Records drawn from a dataset:
**********
One subsystem of ModelinRefCondition_dgdg180_c (bgoli/cbmpy-dev), a genome-scale metabolic model of an organism or community that the file does not name: 10 reactions.
The model file names no subsystems; reactions are grouped by the subsystem or pathway that their identifiers have in BiGG, VMH, KEGG or MetaCyc.

1. UDP-6-sulfo-6-deoxyglucose sulfohydrolase, EC 3.13.1.1
   H+ + UDPglucose + Sulfite -> H2O + UDP-6-sulfoquinovose  (cytosol)

2. sulfoquinovosyltransferase  (n-C18_2)
   H2O + 1,2-Diacyl-sn-glycerol (dioctadec-9-12-dienoyl, n-C18_2) + UDP-6-sulfoquinovose -> H+ + UDP + Sulfoquinovosyldiacylglycerol (n-C18_2)  (cytosol)

3. sulfoquinovosyltransferase  (n-C18_0)
   H2O + 1,2-Diacyl-sn-glycerol (dioctadecanoyl, n-C18_0) + UDP-6-sulfoquinovose -> H+ + UDP + Sulfoquinovosyldiacylglycerol (n-C18_0)  (cytosol)

4. sulfoquinovosyltransferase  (n-C18_1)
   H2O + 1,2-Diacyl-sn-glycerol (dioctadec-9-enoyl, n-C18_1) + UDP-6-sulfoquinovose -> H+ + UDP + Sulfoquinovosyldiacylglycerol (n-C18_1)  (cytosol)

5. sulfoquinovosyltransferase  (n-C18_4)
   H2O + 1,2-Diacyl-sn-glycerol (dioctadec-6-9-12-15-tetraenoyl, n-C18_4) + UDP-6-sulfoquinovose -> H+ + UDP + Sulfoquinovosyldiacylglycerol (n-C18_4)  (cytosol)

6. sulfoquinovosyltransferase  (n-C18_3)
   H2O + 1,2-Diacyl-sn-glycerol (dioctadec-9-12-15-trienoyl, n-C18_3) + UDP-6-sulfoquinovose -> H+ + UDP + Sulfoquinovosyldiacylglycerol (n-C18_3)  (cytosol)

7. sulfoquinovosyltransferase  (n-C16_1)
   H2O + 1,2-Diacyl-sn-glycerol (dihexadec-9-enoyl, n-C16_1) + UDP-6-sulfoquinovose -> H+ + UDP + Sulfoquinovosyldiacylglycerol (n-C16_1)  (cytosol)

8. sulfoquinovosyltransferase  (n-C16_0)
   H2O + 1,2-Diacyl-sn-glycerol (dihexadecanoyl, n-C16_0) + UDP-6-sulfoquinovose -> H+ + UDP + Sulfoquinovosyldiacylglycerol (n-C16_0)  (cytosol)

9. sulfoquinovosyltransferase  (n-C18_1)
   H2O + 1,2-Diacyl-sn-glycerol (dioctadec-11-enoyl, n-C18_1) + UDP-6-sulfoquinovose -> H+ + UDP + Sulfoquinovosyldiacylglycerol (n-C18_1)  (cytosol)

10. sulfoquinovosyltransferase  (n-C18_3)
   H2O + 1,2-Diacyl-sn-glycerol (dioctadec-6-9-12-trienoyl, n-C18_3) + UDP-6-sulfoquinovose -> H+ + UDP + Sulfoquinovosyldiacylglycerol (n-C18_3)  (cytosol)

Subsystem: Sulfolipid Biosynthesis
One subsystem of BiGGr 562_16372, a genome-scale metabolic model of Escherichia coli (genome 562.16372): 16 reactions and 16 genes.
The model file names no subsystems; reactions are grouped by the subsystem or pathway that their identifiers have in BiGG, VMH, KEGG or MetaCyc.

1. 3-isopropylmalate dehydrogenase, EC 1.1.1.85
   (2R,3S)-3-isopropylmalate(2-) + NAD(1-) → (2S)-2-isopropyl-3-oxosuccinate(2-) + hydron + NADH(2-)  (cytosol)
   Genes: GLMKKJFH_00074 or GLMKKJFH_01770

2. 2-Oxo-4-methyl-3-carboxypentanoate decarboxylation, EC 1.1.1.85
   (2S)-2-isopropyl-3-oxosuccinate(2-) + hydron → 4-methyl-2-oxopentanoate + CO2  (cytosol)
   Genes: spontaneous

3. leucine transaminase (irreversible), EC 2.6.1.42, 2.6.1.6, 2.6.1.67
   4-methyl-2-oxopentanoate + L-glutamate(1-) → 2-oxoglutarate(2-) + L-leucine zwitterion  (cytosol)
   Genes: GLMKKJFH_03678 or GLMKKJFH_03985

4. isoleucine transaminase, EC 2.6.1.42
   2-oxoglutarate(2-) + L-isoleucine zwitterion ⇌ (S)-3-methyl-2-oxovalerate + L-glutamate(1-)  (cytosol)
   Genes: GLMKKJFH_03678

5. valine transaminase, EC 2.6.1.42, 2.6.1.6
   2-oxoglutarate(2-) + L-valine zwitterion ⇌ 3-methyl-2-oxobutanoate + L-glutamate(1-)  (cytosol)
   Genes: GLMKKJFH_03678

6. 2-isopropylmalate synthase, EC 2.3.3.13
   3-methyl-2-oxobutanoate + acetyl-CoA(4-) + H2O → (2S)-2-isopropylmalate(2-) + coenzyme A(4-) + hydron  (cytosol)
   Genes: GLMKKJFH_00075

7. 2-isopropylmalate hydratase, EC 4.2.1.33
   2-isopropylmaleate(2-) + H2O ⇌ (2S)-2-isopropylmalate(2-)  (cytosol)
   Genes: GLMKKJFH_00072 and GLMKKJFH_00073

8. 2-aceto-2-hydroxybutanoate synthase, EC 2.2.1.6
   2-oxobutanoate + hydron + pyruvate → (S)-2-acetyl-2-hydroxybutanoate + CO2  (cytosol)
   Genes: (GLMKKJFH_03579 and GLMKKJFH_03580) or (GLMKKJFH_00077 and GLMKKJFH_00078)

9. ketol-acid reductoisomerase (2-Acetolactate), EC 1.1.1.86
   (S)-2-acetyl-2-hydroxybutanoate + hydron + NADPH(4-) ⇌ (2R,3R)-2,3-dihydroxy-3-methylpentanoate + NADP(3-)  (cytosol)
   Genes: GLMKKJFH_03682

10. Dihydroxy-acid dehydratase (2,3-dihydroxy-3-methylpentanoate), EC 4.2.1.9
   (2R,3R)-2,3-dihydroxy-3-methylpentanoate → (S)-3-methyl-2-oxovalerate + H2O  (cytosol)
   Genes: GLMKKJFH_03679

11. ketol-acid reductoisomerase (2,3-dihydroxy-3-methylbutanoate), EC 1.1.1.383, 1.1.1.86
   (R)-2,3-dihydroxy-3-methylbutanoate + NADP(3-) ⇌ (2S)-2-hydroxy-2-methyl-3-oxobutanoate + hydron + NADPH(4-)  (cytosol)
   Genes: GLMKKJFH_03682

12. acetolactate synthase, EC 2.2.1.6
   hydron + 2 pyruvate → (2S)-2-hydroxy-2-methyl-3-oxobutanoate + CO2  (cytosol)
   Genes: (GLMKKJFH_00077 and GLMKKJFH_00078) or (GLMKKJFH_03579 and GLMKKJFH_03580)

13. Valine-pyruvate aminotransferase, EC 2.6.1.66
   3-methyl-2-oxobutanoate + L-alanine ⇌ pyruvate + L-valine zwitterion  (cytosol)
   Genes: GLMKKJFH_03454

14. dihydroxy-acid dehydratase (2,3-dihydroxy-3-methylbutanoate), EC 4.2.1.9
   (R)-2,3-dihydroxy-3-methylbutanoate → 3-methyl-2-oxobutanoate + H2O  (cytosol)
   Genes: GLMKKJFH_03679

15. 3-isopropylmalate dehydratase, EC 4.2.1.33
   (2R,3S)-3-isopropylmalate(2-) ⇌ 2-isopropylmaleate(2-) + H2O  (cytosol)
   Genes: GLMKKJFH_00072 and GLMKKJFH_00073

16. L-threonine deaminase, EC 4.3.1.19
   L-threonine zwitterion → 2-oxobutanoate + ammonium  (cytosol)
   Genes: GLMKKJFH_03680 or GLMKKJFH_02997

Subsystem: Valine, leucine, and isoleucine metabolism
**********
Work request: Would you copy, unchanged, the stretch of the records above that begins at the line containing "9. ketol-acid reductoisomerase" and ends at the line containing "11. ketol-acid reductoisomerase", and only that?

Written solution:
9. ketol-acid reductoisomerase (2-Acetolactate), EC 1.1.1.86
   (S)-2-acetyl-2-hydroxybutanoate + hydron + NADPH(4-) ⇌ (2R,3R)-2,3-dihydroxy-3-methylpentanoate + NADP(3-)  (cytosol)
   Genes: GLMKKJFH_03682

10. Dihydroxy-acid dehydratase (2,3-dihydroxy-3-methylpentanoate), EC 4.2.1.9
   (2R,3R)-2,3-dihydroxy-3-methylpentanoate → (S)-3-methyl-2-oxovalerate + H2O  (cytosol)
   Genes: GLMKKJFH_03679

11. ketol-acid reductoisomerase (2,3-dihydroxy-3-methylbutanoate), EC 1.1.1.383, 1.1.1.86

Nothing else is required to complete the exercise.